_Data_
# Taurine and hypotaurine metabolism - Listeria monocytogenes ATCC 19117 (serotype 4d)
KEGG pathway lmoa00430
Organism: Listeria monocytogenes ATCC 19117 (serotype 4d) (Prokaryotes > Bacteria > Bacilli > Listeria)
Class: Metabolism > Metabolism of other amino acids

Phosphate acetyltransferase-acetate kinase pathway, acetyl-CoA => acetate (module M00579, complete in this genome)
Step 1: Acetyl-CoA <=> Acetyl phosphate. Acetyl-CoA + Orthophosphate <=> CoA + Acetyl phosphate (R00230, EC 2.3.1.8). Catalysed by phosphate acetyltransferase: pta (LMOATCC19117_2124).
Step 2: Acetyl phosphate <=> Acetate. ATP + Acetate <=> ADP + Acetyl phosphate (R00315, EC 2.7.2.1). Catalysed by acetate kinase: ackA-1 (LMOATCC19117_1168), ackA-2 (LMOATCC19117_1592).

Further reactions
- L-Cysteate => Taurine. L-Cysteate <=> Taurine + CO2 (R01682, EC 4.1.1.15). Catalysed by glutamate decarboxylase: gadG (LMOATCC19117_2362), gadB (LMOATCC19117_2442).
- L-Alanine <=> Pyruvate. L-Alanine + NAD+ + H2O <=> Pyruvate + Ammonia + NADH + H+ (R00396, EC 1.4.1.1). Catalysed by alanine dehydrogenase: ald (LMOATCC19117_1590).
- 3-Sulfino-L-alanine => Hypotaurine. 3-Sulfino-L-alanine <=> Hypotaurine + CO2 (R02466, EC 4.1.1.15). Catalysed by glutamate decarboxylase: gadG, gadB.

Compounds on the map
Pyruvate; Acetyl-CoA; L-Glutamate; 2-Oxoglutarate; Acetate; L-Alanine; Acetaldehyde; Sulfite; L-Cysteine; Acetyl phosphate; Taurine; L-Cysteate; Hypotaurine; Sulfoacetaldehyde; 3-Sulfino-L-alanine; Cysteamine; Taurocyamine; N-Phosphotaurocyamine; Taurocholate; 2-Hydroxyethanesulfonate; 5-L-Glutamyl-taurine; Aminoacetaldehyde; Sulfoacetate; Sulfoacetyl-CoA

Modules complete in this genome
- Phosphate acetyltransferase-acetate kinase pathway, acetyl-CoA => acetate (M00579)

Related pathways
- Cysteine and methionine metabolism; Cyanoamino acid metabolism; Glutathione metabolism; Pyruvate metabolism; Sulfur metabolism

_The task_
Report every line of the data above that contains the string "complete" by copying it in full.

_Response to the task_
Phosphate acetyltransferase-acetate kinase pathway, acetyl-CoA => acetate (module M00579, complete in this genome)
Modules complete in this genome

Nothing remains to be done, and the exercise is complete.